Of course, there are moments when Dear Abby might politely quibble with the way I interact with others. Sometimes, my appreciation of the sensitivities of all those who didn't get enough attention growing up, and whose self-esteem rests on what some stranger posts on the Internet is simply lacking. But taking the rights of nonhumans not to be used as property seriously sometimes means calling it the way you see it.


So, am I bad for veganism? I can't honestly answer yes. What I do think of as being not just bad, but unremmitingly terrible for veganism (worse than the third season of The OC bad) is the resistance to thinking in the movement. If I had a dollar for every regulationist response to an abolitionist argument that I knew was little more than a cut and paste from regulationist propaganda, I could retire.

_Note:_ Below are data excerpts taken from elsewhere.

PCDHB14: pathway-derived functional interactions
Reactome functional interaction network. Organism: Homo sapiens.

PCDHB14 is acted on by [catalysis, same complex, shared input] CTNNB1.
PCDHB14 is functionally linked, without direction, to [same complex, shared input] ACTA1, ACTA2, ACTB, ACTBL2, ACTC1, ACTG1, ACTG2, CTNNA2.
PCDHB14 is functionally linked, without direction, to [same complex] CTNNA1, CTNNA3, CTNNAL1.
PCDHB14 is functionally linked, without direction, to [shared input] CDH1, CDH10, CDH11, CDH12, CDH13, CDH15, CDH16, CDH17, CDH18, CDH19, CDH20, CDH22, CDH23, CDH24, CDH3, CDH4, CDH5, CDH6, CDH7, CDH8, CDH9, CDHR1, CDHR2, CELSR1, CELSR2, CELSR3, DCHS1, FAT1, FAT2, PCDH1, PCDH10, PCDH11X, PCDH11Y, PCDH12, PCDH15, PCDH20, PCDH7, PCDH8, PCDH9, PCDHA1, PCDHA10, PCDHA11, PCDHA12, PCDHA13, PCDHA2, PCDHA3, PCDHA4, PCDHA5, PCDHA6, PCDHA7, PCDHA8, PCDHA9, PCDHAC1, PCDHAC2, PCDHB1, PCDHB10, PCDHB11, PCDHB12, PCDHB13, PCDHB15, PCDHB16, PCDHB2, PCDHB3, PCDHB4, PCDHB5, PCDHB6, PCDHB7, PCDHB8, PCDHGA1, PCDHGA10, PCDHGA11, PCDHGA12, PCDHGA2, PCDHGA3, PCDHGA5, PCDHGA6, PCDHGA7, PCDHGA8, PCDHGB1, PCDHGB2, PCDHGB4, PCDHGB6, PCDHGB7, PCDHGC3, PCDHGC4, PCDHGC5.
# Methyl 2-diazoacetamidohexanoate
KEGG compound C04130

Properties:
* Formula: C9H16N3O3
* Exact mass: 214.1192
* Mol weight: 214.2416

Cross-references:
* PubChem: 6816
* NIKKAJI: J2.746.933G
Pathway figure: The signaling pathway ofGHRregulated by let-7b
Paper: Let-7b regulates the expression of the growth hormone receptor gene in deletion-type dwarf chickens. Shumao Lin, et al. BMC Genomics. 2012;13:306-306. PMC3428657, F1
Candidate Homo sapiens genes, from OCR of the figure and alias matching: IRS1, GHR, SOCS3, LEPR, IGF1
Candidate Mus musculus genes, from OCR of the figure and alias matching: Irs1, Gh, Ghr, Socs3, Lepr

Caption: Schematic illustration of the signaling pathway ofGHRregulated by let-7b. miRNA let-7b inhibits the expression of GHR and regulates SOCS3.SOCS3 regulates the growth and development of chickens through three signaling pathways: inhibiting the phosphorylation of tyrosine in IRS1; inhibiting LEPR; and inhibiting JAK. IRS1, LEPR and JAK are involved in growth, fat synthesis, and cell proliferation.
- [the compound results in increased abundance of Air Pollutants] which results in increased expression of FAM27C mRNA (PMID 38245732)
- [the compound results in increased abundance of Air Pollutants] which results in decreased expression of FAM3C mRNA (PMID 38245732)
- [[Coal results in increased abundance of the compound] which results in increased abundance of Air Pollutants] which results in increased expression of FAM47E mRNA (PMID 26468118)
- [the compound results in increased abundance of Air Pollutants] which results in increased expression of FAM47E mRNA (PMID 38245732)
- Decitabine inhibits the reaction [the compound results in decreased expression of FAM66C mRNA] (PMID 21095227)
- [the compound results in increased abundance of Air Pollutants] which results in increased expression of FAM81A mRNA (PMID 38245732)
- [the compound results in increased abundance of Air Pollutants] which results in increased expression of FAM81B mRNA (PMID 38245732)
- [the compound results in increased abundance of Air Pollutants] which results in decreased expression of FAM83B mRNA (PMID 38245732)
- [the compound results in increased abundance of Air Pollutants] which results in increased expression of FAM83D mRNA (PMID 38245732)
- [the compound results in increased abundance of Air Pollutants] which results in increased expression of FAM86B1 mRNA (PMID 38245732)
- [the compound results in increased abundance of Air Pollutants] which results in decreased expression of FAM88F mRNA (PMID 38245732)
- [the compound results in increased abundance of Air Pollutants] which results in decreased expression of FAM91A1 mRNA (PMID 38245732)
- [the compound results in increased abundance of Air Pollutants] which results in increased expression of FANCM mRNA (PMID 38245732)
- [the compound results in increased abundance of Air Pollutants] which results in increased expression of FANK1 mRNA (PMID 38245732)
- [the compound results in increased abundance of Air Pollutants] which results in increased expression of FARSA mRNA (PMID 38245732)
- [the compound results in increased abundance of Air Pollutants] which results in decreased expression of FAU mRNA (PMID 38245732)
- [the compound results in increased abundance of Air Pollutants] which results in decreased expression of FAXDC2 mRNA (PMID 38245732)
- [[Coal results in increased abundance of the compound] which results in increased abundance of Air Pollutants] which results in increased expression of FBLIM1 mRNA (PMID 26468118)
- [the compound results in increased abundance of Air Pollutants] which results in decreased expression of FBLN1 mRNA (PMID 38245732)
- [the compound results in increased abundance of Air Pollutants] which results in increased expression of FBXL12 mRNA (PMID 38245732)
- [the compound results in increased abundance of Air Pollutants] which results in increased expression of FBXO15 mRNA (PMID 38245732)
SynGO synapse annotation of Otof
GO-CAM causal activity model. Organism: Mus musculus.
Rationale: Figure 1: Immunoelectron microscopy detection of otoferlin (OTOF) in the mature auditory inner hair cell (IHC) ribbon synapse. The greatest density of 10 nm gold particles is associated with vesicles tethered to the active zone membrane. Based on the known transmembrane topology of this protein, "integral component of ... membrane" term was selected.. Experimental description: M&M: "Electron Microscopy. Mouse cochleas were fixed as described" antibody: Authors used 3 different antibodies against OTOF throughout this study, the N14 antibody was used for EM. From supplemental M&M: "Two rabbit polyclonal antibodies and one mouse monoclonal antibody were generated against mouse otoferlin. The N14 immune serum was raised against the synthetic peptide GKTRSHKEEPQRQDEP (aa 196-211) located in the C2A-C2B interdomain, and the corresponding antibodies were affinity-purified."
Gene products: Otof

Annotated activities:
1. activity of Otof [PMID 17055430]
   occurs in: synaptic vesicle membrane (part of cochlear hair cell ribbon synapse) [PMID 17055430]
TAT (Homo sapiens): relations recorded in PathBank
Pathway Commons derived these pairs by rule from the database's reactions. Any PMIDs belong to those reactions, and may not test the pair.

TAT catalyses a step that follows the step catalysed by AADAT; ABAT [PMID 1973834, 6128088, 7721088, 7999802, 10407778, 15304357]; ASNS; BCAT1; CAD; EPRS1; FTCD; GFPT1; GGT1; GGT6; GMPS; GOT2 [PMID 754189, 1973834, 3346220, 6930651, 15189131, 15849464]; GPT [PMID 1931970, 6128088, 7999802, 9119391, 11863375, 16602095 and 2 more]; GPT2 [PMID 6128088, 7999802, 11863375]; IDH1 [PMID 1973834, 6128088, 7999802, 9866202, 10521434, 11083877 and 5 more]; NADSYN1; OPLAH; PFAS; PPAT; PSAT1 [PMID 6128088, 7999802, 12633500, 16602095, 16640556, 21153519].
TAT catalyses a step that precedes the step catalysed by AADAT; ABAT [PMID 1973834, 6128088, 7721088, 7999802, 10407778, 15304357]; ASNS; BBOX1; BCAT1; EARS2 [PMID 6128088, 7999802]; EGLN1; EGLN2; EGLN3; EPRS1 [PMID 6128088, 7999802, 8188258, 16602095, 16640556, 21153519]; FPGS [PMID 1409616, 1973834, 6128088, 7999802, 8662720, 10777604 and 3 more]; FTCD; GAD1 [PMID 6128088, 7999802, 10673368, 14691540, 16602095, 16640556 and 3 more]; GCLC [PMID 6128088, 7826375, 7999802, 9675072, 10515893, 10733484 and 5 more]; GCLM [PMID 6128088, 7826375, 7999802, 9675072, 10515893, 10733484 and 5 more]; GOT2 [PMID 754189, 1973834, 3346220, 6930651, 15189131, 15849464]; GPT [PMID 1931970, 6128088, 7999802, 9119391, 11863375, 16602095 and 2 more]; GPT2 [PMID 6128088, 7999802, 11863375]; P4HA3; PPAT; PSAT1 [PMID 6128088, 7999802, 12633500, 16602095, 16640556, 21153519]; SLC25A22 [PMID 1973834, 11897791, 14598172, 15592994, 16602095, 16640556 and 2 more]; TH.
alpha-D-Glc-(1->3)-[alpha-D-Gal-(1->6)]-alpha-D-Glc-(1->3)-[L-alpha-D-Hep-(1->7)]-4-O-PO3(2-)-L-alpha-D-Hep-(1->3)-4-O-PO3(2-)-L-alpha-D-Hep-(1->5)-[alpha-Kdo-(2->4)]-alpha-Kdo-(2->6)-lipid A + UDP-alpha-D-glucose = alpha-D-Glc-(1->2)-alpha-D-Glc-(1->3)-[alpha-D-Gal-(1->6)]-alpha-D-Glc-(1->3)-[L-alpha-D-Hep-(1->7)]-4-O-PO3(2-)-L-alpha-D-Hep-(1->3)-4-O-PO3(2-)-L-alpha-D-Hep-(1->5)-[alpha-Kdo-(2->4)]-alpha-Kdo-(2->6)-lipid A + UDP + H(+)
Rhea reaction RHEA:30015

Left side:
- alpha-D-Glc-(1->3)-[alpha-D-Gal-(1->6)]-alpha-D-Glc-(1->3)-[L-alpha-D-Hep-(1->7)]-4-O-PO3(2-)-L-alpha-D-Hep-(1->3)-4-O-PO3(2-)-L-alpha-D-Hep-(1->5)-[alpha-Kdo-(2->4)]-alpha-Kdo-(2->6)-lipid A [galactosyl-(glucosyl)2-(heptosyl)3-(KDO)2-lipid A-bisphosphate(10−)]: CHEBI:62002; formula C149H260N2O78P4, charge -10; SMILES CCCCCCCCCCCCCC(=O)O[C@H](CCCCCCCCCCC)CC(=O)O[C@@H]1[C@@H](NC(=O)C[C@@H](CCCCCCCCCCC)OC(=O)CCCCCCCCCCC)[C@H](OC[C@H]2O[C@H](OP(=O)([O-])[O-])[C@H](NC(=O)C[C@H](O)CCCCCCCCCCC)[C@@H](OC(=O)C[C@H](O)CCCCCCCCCCC)[C@@H]2O)O[C@H](CO[C@]2(C(=O)[O-])C[C@@H](O[C@]3(C(=O)[O-])C[C@@H](O)[C@@H](O)[C@@H]([C@H](O)CO)O3)[C@@H](O[C@H]3O[C@H]([C@@H](O)CO)[C@@H](OP(=O)([O-])[O-])[C@H](O[C@H]4O[C@H]([C@@H](O)CO[C@H]5O[C@H]([C@@H](O)CO)[C@@H](O)[C@H](O)[C@@H]5O)[C@@H](OP(=O)([O-])[O-])[C@H](O[C@H]5O[C@H](CO[C@H]6O[C@H](CO)[C@H](O)[C@H](O)[C@H]6O)[C@@H](O)[C@H](O[C@H]6O[C@H](CO)[C@@H](O)[C@H](O)[C@H]6O)[C@H]5O)[C@@H]4O)[C@@H]3O)[C@@H]([C@H](O)CO)O2)[C@H]1OP(=O)([O-])[O-]
- UDP-alpha-D-glucose [UDP-α-D-glucose(2−)]: CHEBI:58885; formula C15H22N2O17P2, charge -2; SMILES O=c1ccn([C@@H]2O[C@H](COP(=O)([O-])OP(=O)([O-])O[C@H]3O[C@H](CO)[C@@H](O)[C@H](O)[C@H]3O)[C@@H](O)[C@H]2O)c(=O)[nH]1
Right side:
- alpha-D-Glc-(1->2)-alpha-D-Glc-(1->3)-[alpha-D-Gal-(1->6)]-alpha-D-Glc-(1->3)-[L-alpha-D-Hep-(1->7)]-4-O-PO3(2-)-L-alpha-D-Hep-(1->3)-4-O-PO3(2-)-L-alpha-D-Hep-(1->5)-[alpha-Kdo-(2->4)]-alpha-Kdo-(2->6)-lipid A [galactosyl-(glucosyl)3-(heptosyl)3-(KDO)2-lipid A-bisphosphate(10−)]: CHEBI:62003; formula C155H270N2O83P4, charge -10; SMILES CCCCCCCCCCCCCC(=O)O[C@H](CCCCCCCCCCC)CC(=O)O[C@@H]1[C@@H](NC(=O)C[C@@H](CCCCCCCCCCC)OC(=O)CCCCCCCCCCC)[C@H](OC[C@H]2O[C@H](OP(=O)([O-])[O-])[C@H](NC(=O)C[C@H](O)CCCCCCCCCCC)[C@@H](OC(=O)C[C@H](O)CCCCCCCCCCC)[C@@H]2O)O[C@H](CO[C@]2(C(=O)[O-])C[C@@H](O[C@]3(C(=O)[O-])C[C@@H](O)[C@@H](O)[C@@H]([C@H](O)CO)O3)[C@@H](O[C@H]3O[C@H]([C@@H](O)CO)[C@@H](OP(=O)([O-])[O-])[C@H](O[C@H]4O[C@H]([C@@H](O)COC5O[C@H]([C@@H](O)CO)[C@@H](O)[C@H](O)[C@@H]5O)[C@@H](OP(=O)([O-])[O-])[C@H](OC5O[C@H](COC6O[C@H](CO)[C@H](O)[C@H](O)[C@H]6O)[C@@H](O)[C@H](OC6O[C@H](CO)[C@@H](O)[C@H](O)[C@H]6OC6O[C@H](CO)[C@@H](O)[C@H](O)[C@H]6O)[C@H]5O)[C@@H]4O)[C@@H]3O)[C@@H]([C@H](O)CO)O2)[C@H]1OP(=O)([O-])[O-]
- UDP [UDP(3−)]: CHEBI:58223; formula C9H11N2O12P2, charge -3; SMILES O=c1ccn([C@@H]2O[C@H](COP(=O)([O-])OP(=O)([O-])[O-])[C@@H](O)[C@H]2O)c(=O)[nH]1
- H(+) [hydron]: CHEBI:15378; formula H, charge 1; SMILES [H+]
Reaction SMILES (left to right): [H][C@]1([C@H](O)CO)O[C@@](O[C@@H]2C[C@](OC[C@H]3O[C@@H](OC[C@H]4O[C@H](OP(=O)([O-])[O-])[C@H](NC(=O)C[C@H](O)CCCCCCCCCCC)[C@@H](OC(=O)C[C@H](O)CCCCCCCCCCC)[C@@H]4O)[C@H](NC(=O)C[C@@H](CCCCCCCCCCC)OC(=O)CCCCCCCCCCC)[C@@H](OC(=O)C[C@@H](CCCCCCCCCCC)OC(=O)CCCCCCCCCCCCC)[C@@H]3OP(=O)([O-])[O-])(C(=O)[O-])O[C@]([H])([C@H](O)CO)[C@@H]2O[C@H]2O[C@H]([C@@H](O)CO)[C@@H](OP(=O)([O-])[O-])[C@H](O[C@H]3O[C@H]([C@@H](O)CO[C@H]4O[C@H]([C@@H](O)CO)[C@@H](O)[C@H](O)[C@@H]4O)[C@@H](OP(=O)([O-])[O-])[C@H](O[C@H]4O[C@H](CO[C@H]5O[C@H](CO)[C@H](O)[C@H](O)[C@H]5O)[C@@H](O)[C@H](O[C@H]5O[C@H](CO)[C@@H](O)[C@H](O)[C@H]5O)[C@H]4O)[C@@H]3O)[C@@H]2O)(C(=O)[O-])C[C@@H](O)[C@H]1O.O=C1C=CN([C@@H]2O[C@H](COP(=O)([O-])OP(=O)([O-])O[C@H]3O[C@H](CO)[C@@H](O)[C@H](O)[C@H]3O)[C@@H](O)[C@H]2O)C(=O)N1>>[H][C@]1([C@H](O)CO)O[C@@](O[C@@H]2C[C@](OC[C@H]3O[C@@H](OC[C@H]4O[C@H](OP(=O)([O-])[O-])[C@H](NC(=O)C[C@H](O)CCCCCCCCCCC)[C@@H](OC(=O)C[C@H](O)CCCCCCCCCCC)[C@@H]4O)[C@H](NC(=O)C[C@@H](CCCCCCCCCCC)OC(=O)CCCCCCCCCCC)[C@@H](OC(=O)C[C@@H](CCCCCCCCCCC)OC(=O)CCCCCCCCCCCCC)[C@@H]3OP(=O)([O-])[O-])(C(=O)[O-])O[C@]([H])([C@H](O)CO)[C@@H]2O[C@H]2O[C@H]([C@@H](O)CO)[C@@H](OP(=O)([O-])[O-])[C@H](O[C@H]3O[C@H]([C@@H](O)COC4O[C@H]([C@@H](O)CO)[C@@H](O)[C@H](O)[C@@H]4O)[C@@H](OP(=O)([O-])[O-])[C@H](OC4O[C@H](COC5O[C@H](CO)[C@H](O)[C@H](O)[C@H]5O)[C@@H](O)[C@H](OC5O[C@H](CO)[C@@H](O)[C@H](O)[C@H]5OC5O[C@H](CO)[C@@H](O)[C@H](O)[C@H]5O)[C@H]4O)[C@@H]3O)[C@@H]2O)(C(=O)[O-])C[C@@H](O)[C@H]1O.O=C1C=CN([C@@H]2O[C@H](COP(=O)([O-])OP(=O)([O-])[O-])[C@@H](O)[C@H]2O)C(=O)N1.[H+]
Status: approved, chemically balanced.
Gene Ontology function: GO:0008919 lipopolysaccharide glucosyltransferase I activity
Cross-references: EcoCyc RXN0-5126; MetaCyc RXN0-5126

Enzymes curated in Swiss-Prot (1 proteins, 1 organisms):
- Escherichia coli (strain K12): waaJ, Lipopolysaccharide 1,2-glucosyltransferase (P27129; experimental; PMID:10234827)
KXD1: innate immunity interactions
Curated in InnateDB. Organism: Homo sapiens.

- ARHGDIG interacts with KXD1 (physical association). two hybrid, PMID 25416956
- IFT20 interacts with KXD1 (physical association). pull down, T cell, embryonic kidney cell line, PMID 16189514; affinity chromatography technology, PMID 16189514
- KRT81 interacts with KXD1 (physical association). pull down, T cell, embryonic kidney cell line, PMID 16189514; affinity chromatography technology, PMID 16189514
- KXD1 interacts with RABGEF1 (physical association). pull down, T cell, embryonic kidney cell line, PMID 16189514; affinity chromatography technology, PMID 16189514
Pathway figure: Biochemical genesis of enzymatic and non-enzymatic post-translational modifications
Paper: Biochemical genesis of enzymatic and non-enzymatic post-translational modifications. Erin Q. Jennings, et al. Mol Aspects Med. ;86:101053-101053. PMC9126990, F1
Candidate Homo sapiens genes, from OCR of the figure and alias matching: GPI, ASL, TKT, CBS, MTHFR, SON, ACLY, FAS, HADH, EHHADH, GLS

Caption: Metabolic precursors for e- and nPTMs. Precursors for ePTMs are highlighted in red. Precursors for nPTMs are highlighted in blue. Precursors for both enzymatic and non-enzymatic PTMs are highlighted in purple. Glyoxalase Cycle: GLO1, glyoxalase 1; GLO2 glyoxalase 2; GSSG, oxidized glutathione. Glycolysis: HK, hexokinase; GPI, glucose-6-phosphate isomerase; PFK, phosphofructokinase; ALDOA/B/C, aldolase A/B/C; TPI, triosephosphate isomerase; GAPDH, glyceraldehyde 3-phosphate dehydrogenase; PGK1, phosphoglycerate kinase 1; PGM, phosphoglycerate mutase; ENO, enolase; PKM, pyruvate kinase M1/2; LDH, lactate dehydrogenase. Pentose Phosphate Pathway: G6PD, glucose-6-phosphate dehydrogenase; RGN, gluconolactonase; PGD, 6-phosphogluconate dehydrogenase; RPIA, ribose-5-phosphate isomerase; RPE, ribulose-phosphate 3-epimerase; TKT, transketolase; TALDO, transaldolase. One Carbon Metabolism: SHMT, serine hydroxymethyltransferase; MTHFR, methylenetetrahydrofolate reductase; MS, methionine synthase; CBS, cystathionine β-synthase; CSE, cystathionine γ-lyase; SAHH, S-adenosylhomocysteine hydrolase; MAT, methionine adenosyltransferase; THF, tetrahydrofolate; SAM, S-adenosyl methionine; SAH, S-adenosylhomocysteine. TCA Cycle: TCA Cycle, tricarboxylic acid cycle; PC, pyruvate carboxylase; PDH, pyruvate dehydrogenase; CS, citrate synthase; ACLY, ATP citrate lyase; ACO, aconitase; IRG1, immune-responsive gene 1; IDH, isocitrate dehydrogenase; α-KDGH, α-ketoglutarate dehydrogenase; SCS, succinyl coenzyme A synthetase; SDH, succinate dehydrogenase; FH, fumarase; MDH, malate dehydrogenase. Urea Cycle: AST, aspartate aminotransferase; ASS, arginosuccinate synthase; ASL, argininosuccinate lyase; ARG1, arginase-1; OTC, ornithine transcarbamylase; CPS, carbamoyl phosphate synthetase; GDH, glutamate dehydrogenase. Fatty Acid Metabolism: ACAT, acyl-coenzyme A: cholesterol acyltransferases; ACAD, acyl-CoA dehydrogenase; EHHADH, L-bifunctional enzyme; ECH, enoyl-CoA hydratase; β-HADH, β-hydroxyacyl-CoA dehydrogenase; ACC, acetyl-CoA carboxylase; FAS, fatty acid synthase; ACS, acetyl-CoA synthetase; PCC, propionyl-CoA carboxylase; MCM, methylmalonyl-CoA mutase. Ketogenesis: HMGCS, hydroxymethylglutaryl CoA synthase; BDH1, β-hydroxybutyrate dehydrogenase; HMG-CoA, hydroxymethylglutaryl-CoA. Amino Acid Catabolism: GCDH, glutaryl-CoA dehydrogenase; CDYL, chromodomain Y-like protein; mThiolase, mitochondrial thiolase; BCAT, branched-chain amino acid aminotransferase; BCKD, branched-chain keto α-acid dehydrogenase; HADH, hydroxyacyl-CoA dehydrogenase; HIBADH, β-hydroxyisobutyrate dehydrogenase; MMSDH, methylmalonate-semialdehyde dehydrogenase; GLS, glutaminase; GDH, glutamate dehydrogenase.
Text mining of the figure suggests these Homo sapiens genes: APC, PROC, CTNNB1, GSK3A, GSK3B, BTRC, CSNK1A1, KRT1, CSNK1A1L, AXIN1, AXIN2, HNF4A

Caption: Schematic illustrating the negative regulation of the canonical Wnt signaling pathway by the cytoplasmic APC protein. The shift from the inactive state ‘1’ to the active state ‘2’ is determined by the nuclear buildup of β-catenin, a crucial factor. Once present in significant amounts within the nucleus, β-catenin interacts with TCF/LEF family transcription factors, leading to alterations in gene transcription. The active state ‘2’ of the Wnt signaling pathway is a distinguishing trait of colorectal cancer cells, facilitating a proliferative and survival-friendly milieu for cancer cells. GSK-3β, glycogen synthase kinase 3β; CK1, casein kinase 1; TCF, transcription factor; LEF, lymphoid enhancer-binding factor; β-TrCP, β-transducin repeat-containing protein
Paper: Mechanism of APC truncation involved in colorectal cancer tumorigenesis (Review). Tuya Wang, et al. Oncol Lett. 2025 Jan;29(1). PMC11544694, F2
Pathway figure: Schematic illustrating the negative regulation of the canonical Wnt signaling pathway by the cytoplasmic APC protein
# Zur regulon

Organism: Lactobacillus rhamnosus GG
Source: RegPrecise 3
Regulator type: Transcription factor
Regulation mode: repressor
Size: 5 genes in 4 operons
Method: comparative genomics reconstruction; positions are relative to the first gene's start codon

Regulated operons:
Operon rpsN2
  Site: TTAAGCGTAATGATTACGATTTA at -243 (score 6.8)
  rpsN2 (LGG_02422): Small subunit ribosomal protein S14, zinc-independent
Operon znuA
  Sites: TAAATCGTAATCATTACGCTTAA at -181 (score 6.7); TAAATCGTAATGATTACGTTTTG at -40 (score 6.9)
  znuA (LGG_02423): Zinc ABC transporter, substrate-binding protein
Operon zur
  Site: CTAATCGTAACCAGTACGATTTG at -70 (score 5.4)
  zur (LGG_02012): Zinc homeostasis transcriptional regulator Zur, Fur family
Operon znuC-znuB
  Site: TAAATCGTAATCGTTACCGTTTG at -39 (score 6.4)
  znuC (LGG_00285): Zinc ABC transporter, ATP-binding protein
  znuB (LGG_00286): Zinc ABC transporter, permease protein

Biological process: Zinc homeostasis
Effector: Zinc ion, (Zn2+)
Regulator family: FUR
Regulator locus tag: LGG_02012
Regulog: Zur - Lactobacillaceae
fadE26-fadE27 (Acyl-CoA dehydrogenase FadE27, I6Y3Q0, I6YCA3), Mycobacterium tuberculosis H37Rv

Lipid metabolism enzyme curated in SwissLipids (SLC:000000037). Curated reactions: 4.

1. A + 3beta-hydroxy-chol-5-ene-24-oyl-CoA => hydrogen donor + 3beta-hydroxy-chol-5,22-dien-24-oyl-CoA (RHEA:46321)
2. A + 3-oxo-23,24-bisnor-4-cholenoyl-CoA => 3-oxo-23,24-bisnor-chol-4,17-dien-22-oyl-CoA + hydrogen donor (RHEA:46325)
3. A + 3-oxo-26,27-bisnor-chol-4-en-24-oyl-CoA => 3-oxo-26,27-bisnor-chol-4,22-dien-24-oyl-CoA + hydrogen donor (RHEA:46685)
4. A + (25S)-3-oxocholest-4-en-26-oyl-CoA(4-) => hydrogen donor + 3-oxo-cholest-4,24-dien-26-oyl-CoA (RHEA:46689)
ECI2: innate immunity interactions
Curated in InnateDB. Organism: Homo sapiens.

APP physically associates with PECI (physical association). protein array, PMID 21832049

Honestly, cracking a book never hurt anybody. And the outright rejection of thought that is required to refuse to engage someone with ideas and instead resort to name-calling is deeply unfortunate but emblematic of the animal advocacy movement today. Political Movements for Adults (trademark pending, and no offense to children) don't grasp at straws and they don't apologize for taking a firm stand, nor do they call names and rely on ad hominems. They behave politely, clearly articulate their values and ideas, and take unequivocal stands about the justice they seek on behalf of others. That's what we owe nonhuman animals, period. If that makes me bad for veganism, well, I guess in that case, the canvas shoe does fit.

But whether you like me, or don't like me, I'm asking you to be less divisive, to be less hurtful in your personal attacks on me (and other advocates); they keep me up at night thinking about blog posts to write! I'm calling on you to give thinking a chance. More important, I'm here to stay; I think you should take the rights of animals not to be used as property seriously, go vegan if you're not already, and engage in creative nonviolent vegan outreach that eschews racism, sexism and violence and promotes an end to the property status of nonhuman animals as the pratical, ethical, and effective way to end their slavery.